*Assignment*
Your job with the data below is to output exactly the lines from the one holding "FERO: Ferroxidase |" down to the one holding "Fatty acid biosynthesis, elongation", both included, and no others.

*** Data to use

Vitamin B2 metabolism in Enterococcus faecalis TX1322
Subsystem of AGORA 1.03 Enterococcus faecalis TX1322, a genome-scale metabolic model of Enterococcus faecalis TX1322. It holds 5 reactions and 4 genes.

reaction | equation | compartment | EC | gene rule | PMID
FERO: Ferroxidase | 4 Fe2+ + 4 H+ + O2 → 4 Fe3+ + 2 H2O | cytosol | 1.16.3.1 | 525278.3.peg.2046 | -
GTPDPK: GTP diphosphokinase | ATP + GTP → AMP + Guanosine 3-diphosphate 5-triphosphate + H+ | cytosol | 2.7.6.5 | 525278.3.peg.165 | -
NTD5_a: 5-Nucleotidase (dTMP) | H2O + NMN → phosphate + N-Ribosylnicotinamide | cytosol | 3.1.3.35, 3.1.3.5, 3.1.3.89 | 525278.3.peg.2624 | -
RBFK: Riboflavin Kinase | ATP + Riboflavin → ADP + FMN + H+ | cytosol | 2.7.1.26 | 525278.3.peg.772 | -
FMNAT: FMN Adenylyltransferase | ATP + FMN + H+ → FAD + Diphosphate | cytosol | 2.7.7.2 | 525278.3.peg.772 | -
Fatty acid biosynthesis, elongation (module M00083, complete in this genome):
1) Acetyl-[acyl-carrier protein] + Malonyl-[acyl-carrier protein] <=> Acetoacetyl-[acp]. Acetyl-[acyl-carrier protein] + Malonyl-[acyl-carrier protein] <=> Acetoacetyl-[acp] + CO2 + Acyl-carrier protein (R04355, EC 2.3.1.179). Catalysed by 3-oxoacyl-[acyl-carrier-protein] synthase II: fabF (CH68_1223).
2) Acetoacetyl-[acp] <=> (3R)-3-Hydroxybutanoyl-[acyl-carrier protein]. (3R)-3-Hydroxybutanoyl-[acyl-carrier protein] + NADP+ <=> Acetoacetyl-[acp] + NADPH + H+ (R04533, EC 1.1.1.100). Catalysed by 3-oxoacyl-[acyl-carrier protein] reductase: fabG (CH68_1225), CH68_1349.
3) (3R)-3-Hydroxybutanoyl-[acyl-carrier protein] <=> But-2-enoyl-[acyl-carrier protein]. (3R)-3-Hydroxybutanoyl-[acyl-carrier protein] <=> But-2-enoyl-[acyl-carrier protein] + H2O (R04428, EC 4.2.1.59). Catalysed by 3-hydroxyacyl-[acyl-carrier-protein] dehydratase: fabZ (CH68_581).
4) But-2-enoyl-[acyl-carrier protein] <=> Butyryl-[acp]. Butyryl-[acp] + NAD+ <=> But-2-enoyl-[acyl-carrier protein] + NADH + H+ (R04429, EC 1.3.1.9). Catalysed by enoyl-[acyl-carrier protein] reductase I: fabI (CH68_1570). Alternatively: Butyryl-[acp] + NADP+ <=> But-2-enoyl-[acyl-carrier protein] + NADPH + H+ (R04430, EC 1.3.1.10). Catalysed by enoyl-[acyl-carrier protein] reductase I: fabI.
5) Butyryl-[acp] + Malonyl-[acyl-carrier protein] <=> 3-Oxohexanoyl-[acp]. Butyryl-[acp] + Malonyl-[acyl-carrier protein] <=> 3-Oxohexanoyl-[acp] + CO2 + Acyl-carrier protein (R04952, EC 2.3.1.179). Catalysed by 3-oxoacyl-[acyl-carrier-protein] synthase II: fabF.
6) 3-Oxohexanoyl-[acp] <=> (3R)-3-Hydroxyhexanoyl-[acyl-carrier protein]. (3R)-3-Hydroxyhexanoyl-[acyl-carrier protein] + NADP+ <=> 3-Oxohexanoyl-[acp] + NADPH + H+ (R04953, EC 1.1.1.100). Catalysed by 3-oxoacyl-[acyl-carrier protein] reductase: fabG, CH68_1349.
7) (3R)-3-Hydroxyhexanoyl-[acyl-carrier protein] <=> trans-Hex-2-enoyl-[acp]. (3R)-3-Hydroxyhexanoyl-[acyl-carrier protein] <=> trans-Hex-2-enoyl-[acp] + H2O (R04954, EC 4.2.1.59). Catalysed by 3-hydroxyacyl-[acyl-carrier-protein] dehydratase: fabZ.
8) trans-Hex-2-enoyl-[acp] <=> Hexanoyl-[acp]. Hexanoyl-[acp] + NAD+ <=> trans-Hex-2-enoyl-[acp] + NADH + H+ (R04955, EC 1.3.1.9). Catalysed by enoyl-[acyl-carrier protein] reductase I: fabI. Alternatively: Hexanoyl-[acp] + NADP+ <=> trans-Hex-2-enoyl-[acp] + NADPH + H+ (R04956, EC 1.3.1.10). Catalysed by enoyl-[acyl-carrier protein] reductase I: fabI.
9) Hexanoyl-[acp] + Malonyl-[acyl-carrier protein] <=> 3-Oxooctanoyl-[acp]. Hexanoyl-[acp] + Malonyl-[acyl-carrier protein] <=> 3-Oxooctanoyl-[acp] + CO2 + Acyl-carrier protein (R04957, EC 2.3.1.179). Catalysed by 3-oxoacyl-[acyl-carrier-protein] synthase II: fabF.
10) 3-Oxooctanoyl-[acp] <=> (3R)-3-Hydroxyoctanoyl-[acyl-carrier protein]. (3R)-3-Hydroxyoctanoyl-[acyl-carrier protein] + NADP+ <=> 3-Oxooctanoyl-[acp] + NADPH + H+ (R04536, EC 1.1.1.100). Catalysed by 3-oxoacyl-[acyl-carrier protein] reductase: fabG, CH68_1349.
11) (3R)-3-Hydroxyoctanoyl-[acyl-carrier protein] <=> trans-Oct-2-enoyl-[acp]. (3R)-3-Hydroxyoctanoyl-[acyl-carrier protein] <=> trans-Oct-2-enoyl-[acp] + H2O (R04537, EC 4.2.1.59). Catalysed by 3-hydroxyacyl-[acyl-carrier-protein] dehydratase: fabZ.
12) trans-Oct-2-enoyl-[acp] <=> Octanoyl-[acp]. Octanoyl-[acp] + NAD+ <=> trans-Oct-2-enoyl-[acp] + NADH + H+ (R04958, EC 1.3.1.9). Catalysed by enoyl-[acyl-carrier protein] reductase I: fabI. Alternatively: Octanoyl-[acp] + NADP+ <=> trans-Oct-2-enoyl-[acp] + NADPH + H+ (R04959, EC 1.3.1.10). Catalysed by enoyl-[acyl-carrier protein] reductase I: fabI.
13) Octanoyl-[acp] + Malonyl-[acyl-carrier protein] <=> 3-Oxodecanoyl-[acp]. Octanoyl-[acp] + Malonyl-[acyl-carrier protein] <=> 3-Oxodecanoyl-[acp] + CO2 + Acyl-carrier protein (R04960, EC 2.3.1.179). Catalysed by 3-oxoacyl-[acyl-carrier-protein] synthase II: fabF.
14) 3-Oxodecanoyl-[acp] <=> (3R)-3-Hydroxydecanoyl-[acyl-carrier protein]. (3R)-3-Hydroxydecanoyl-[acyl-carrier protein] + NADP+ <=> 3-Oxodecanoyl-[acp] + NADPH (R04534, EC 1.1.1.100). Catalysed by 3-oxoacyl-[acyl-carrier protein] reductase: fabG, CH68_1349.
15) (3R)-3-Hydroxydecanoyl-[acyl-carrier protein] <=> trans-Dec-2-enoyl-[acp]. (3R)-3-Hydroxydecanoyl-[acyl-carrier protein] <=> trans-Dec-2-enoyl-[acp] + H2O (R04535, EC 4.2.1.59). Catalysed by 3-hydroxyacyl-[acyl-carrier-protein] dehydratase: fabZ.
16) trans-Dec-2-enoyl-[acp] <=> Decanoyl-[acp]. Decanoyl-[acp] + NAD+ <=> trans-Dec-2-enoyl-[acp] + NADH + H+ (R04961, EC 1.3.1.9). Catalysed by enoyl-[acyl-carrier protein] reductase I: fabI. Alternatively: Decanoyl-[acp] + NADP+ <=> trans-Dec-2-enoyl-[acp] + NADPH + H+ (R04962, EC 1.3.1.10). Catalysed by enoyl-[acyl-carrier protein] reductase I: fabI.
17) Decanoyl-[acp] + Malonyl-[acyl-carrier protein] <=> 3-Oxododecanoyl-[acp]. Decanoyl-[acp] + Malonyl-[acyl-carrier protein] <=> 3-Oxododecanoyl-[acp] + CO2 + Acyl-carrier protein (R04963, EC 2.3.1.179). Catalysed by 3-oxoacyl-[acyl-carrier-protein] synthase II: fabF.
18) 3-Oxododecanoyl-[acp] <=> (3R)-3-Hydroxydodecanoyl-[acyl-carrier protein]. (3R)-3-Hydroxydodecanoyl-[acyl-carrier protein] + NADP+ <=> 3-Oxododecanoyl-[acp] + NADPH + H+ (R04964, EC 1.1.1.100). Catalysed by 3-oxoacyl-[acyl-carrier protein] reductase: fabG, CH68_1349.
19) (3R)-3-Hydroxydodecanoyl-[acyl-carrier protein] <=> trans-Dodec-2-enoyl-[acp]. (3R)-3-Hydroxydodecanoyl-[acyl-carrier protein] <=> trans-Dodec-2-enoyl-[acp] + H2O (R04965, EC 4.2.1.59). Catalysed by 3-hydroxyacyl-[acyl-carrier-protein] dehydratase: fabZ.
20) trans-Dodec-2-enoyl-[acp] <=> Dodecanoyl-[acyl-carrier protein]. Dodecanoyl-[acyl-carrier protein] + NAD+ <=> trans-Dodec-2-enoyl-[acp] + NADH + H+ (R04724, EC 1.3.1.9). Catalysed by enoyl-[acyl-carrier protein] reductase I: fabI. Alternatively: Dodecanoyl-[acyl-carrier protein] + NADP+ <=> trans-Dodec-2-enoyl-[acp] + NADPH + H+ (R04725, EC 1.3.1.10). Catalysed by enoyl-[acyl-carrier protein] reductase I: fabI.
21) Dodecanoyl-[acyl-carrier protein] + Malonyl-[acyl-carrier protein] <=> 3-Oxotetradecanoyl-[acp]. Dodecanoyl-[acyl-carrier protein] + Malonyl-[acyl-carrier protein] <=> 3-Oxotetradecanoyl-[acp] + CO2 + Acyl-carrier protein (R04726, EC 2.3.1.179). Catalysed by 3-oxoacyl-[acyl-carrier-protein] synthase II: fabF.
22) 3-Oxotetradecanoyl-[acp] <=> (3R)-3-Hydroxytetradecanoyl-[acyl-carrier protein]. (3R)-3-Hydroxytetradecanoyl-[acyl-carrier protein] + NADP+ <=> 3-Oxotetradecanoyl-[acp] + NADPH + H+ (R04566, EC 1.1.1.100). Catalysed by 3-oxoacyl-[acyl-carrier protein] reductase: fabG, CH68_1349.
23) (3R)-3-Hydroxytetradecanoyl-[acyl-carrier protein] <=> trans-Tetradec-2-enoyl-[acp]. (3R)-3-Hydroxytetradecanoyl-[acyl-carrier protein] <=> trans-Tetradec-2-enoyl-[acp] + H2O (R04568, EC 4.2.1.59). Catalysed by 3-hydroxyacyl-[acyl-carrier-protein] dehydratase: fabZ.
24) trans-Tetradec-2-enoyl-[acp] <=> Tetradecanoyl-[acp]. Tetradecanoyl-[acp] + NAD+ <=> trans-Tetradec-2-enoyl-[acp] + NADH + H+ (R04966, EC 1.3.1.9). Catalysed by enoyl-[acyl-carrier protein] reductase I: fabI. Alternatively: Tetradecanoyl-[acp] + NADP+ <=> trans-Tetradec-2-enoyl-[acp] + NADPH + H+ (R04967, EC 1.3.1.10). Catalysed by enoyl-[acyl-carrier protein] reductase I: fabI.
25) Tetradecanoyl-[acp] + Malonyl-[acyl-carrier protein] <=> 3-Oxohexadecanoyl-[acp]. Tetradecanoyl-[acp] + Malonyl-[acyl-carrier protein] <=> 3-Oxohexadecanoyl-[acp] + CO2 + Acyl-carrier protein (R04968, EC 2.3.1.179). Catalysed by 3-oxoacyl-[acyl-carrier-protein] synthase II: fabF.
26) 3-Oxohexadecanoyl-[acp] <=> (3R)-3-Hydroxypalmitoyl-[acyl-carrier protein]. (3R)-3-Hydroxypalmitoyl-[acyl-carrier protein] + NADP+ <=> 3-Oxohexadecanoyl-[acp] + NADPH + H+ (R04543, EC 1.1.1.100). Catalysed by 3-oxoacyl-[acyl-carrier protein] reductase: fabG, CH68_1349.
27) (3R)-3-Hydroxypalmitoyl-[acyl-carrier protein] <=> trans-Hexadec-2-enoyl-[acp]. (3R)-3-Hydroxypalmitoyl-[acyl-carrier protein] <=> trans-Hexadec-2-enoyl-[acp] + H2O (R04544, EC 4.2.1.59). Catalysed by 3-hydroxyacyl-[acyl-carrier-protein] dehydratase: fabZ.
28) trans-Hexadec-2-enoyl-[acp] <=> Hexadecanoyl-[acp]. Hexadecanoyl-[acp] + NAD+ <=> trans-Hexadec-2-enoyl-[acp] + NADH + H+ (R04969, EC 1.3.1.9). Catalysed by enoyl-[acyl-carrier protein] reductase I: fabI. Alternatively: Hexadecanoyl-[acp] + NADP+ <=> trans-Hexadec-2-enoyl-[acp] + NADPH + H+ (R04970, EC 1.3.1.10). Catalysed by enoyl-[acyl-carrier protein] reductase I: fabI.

******

*Solution below*
FERO: Ferroxidase | 4 Fe2+ + 4 H+ + O2 → 4 Fe3+ + 2 H2O | cytosol | 1.16.3.1 | 525278.3.peg.2046 | -
GTPDPK: GTP diphosphokinase | ATP + GTP → AMP + Guanosine 3-diphosphate 5-triphosphate + H+ | cytosol | 2.7.6.5 | 525278.3.peg.165 | -
NTD5_a: 5-Nucleotidase (dTMP) | H2O + NMN → phosphate + N-Ribosylnicotinamide | cytosol | 3.1.3.35, 3.1.3.5, 3.1.3.89 | 525278.3.peg.2624 | -
RBFK: Riboflavin Kinase | ATP + Riboflavin → ADP + FMN + H+ | cytosol | 2.7.1.26 | 525278.3.peg.772 | -
FMNAT: FMN Adenylyltransferase | ATP + FMN + H+ → FAD + Diphosphate | cytosol | 2.7.7.2 | 525278.3.peg.772 | -
Fatty acid biosynthesis, elongation (module M00083, complete in this genome):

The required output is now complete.